1. When did you participate in MSSF? In 2000, 2001 and 2002
2. What is your current profession? Resident academic at the University of Malta.
3. What were your topics at MSSF and how did you tackle it/ them?
In 2000: The question was “With the announcement this year by Prime Minister Blair and President Clinton of the sequence of the Human Genome, what do you think will be possible in the field of Genetics in the coming future?”.I discussed the possibility of having personalised medicine, better cancer screens and a bit about the cloning of Dolly and what the ambitions of scientists might be for the near future.
In 2001: the question was “With the announcement this year by an American Biotechnology Company, on their ability to clone human cells what do you think will be possible in the field of Genetics in the coming future?”. I decided to discuss different applications of such technology based on how ethically acceptable they were, since the easier it is to get ethical approval, the faster a technology can get funded and progress.
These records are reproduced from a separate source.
# Cell cycle organisation > cytokinesis > phragmoplast microtubule organization > microtubule-based motor protein (Kinesin-10)

Organism: Amborella trichopoda
Source: MapMan bin assignment (PLAZA 5.0)

Genes assigned to this bin (2):
- ATR0736G052
- ATR1134G020

Identifier: 13.4.3.4
Parent terms: is a Cell cycle organisation > cytokinesis > phragmoplast microtubule organization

In 2002: the question was “Explain the science involved in Human Reproductive Cloning and why such a procedure may undermine our sense of self or identity”. I covered the basics of the procedures, the key scientists involved and the opionions of various stakeholders such as infertile couples, bioethics committees, etc.
4. What was it like to participate in MSSF?
The first year was a bit intimidating. I was among the youngest, with no similar experience, the number of participants was quite large and the topics discussed were mostly beyond my average reading interests. I had a lot of catching up to do from the O-level textbooks to cutting-edge science, especially in computing and local environment. I made quite a few new friends from the other 6th Forms and over the sessions the competitive nature of the MSSF started becoming more evident.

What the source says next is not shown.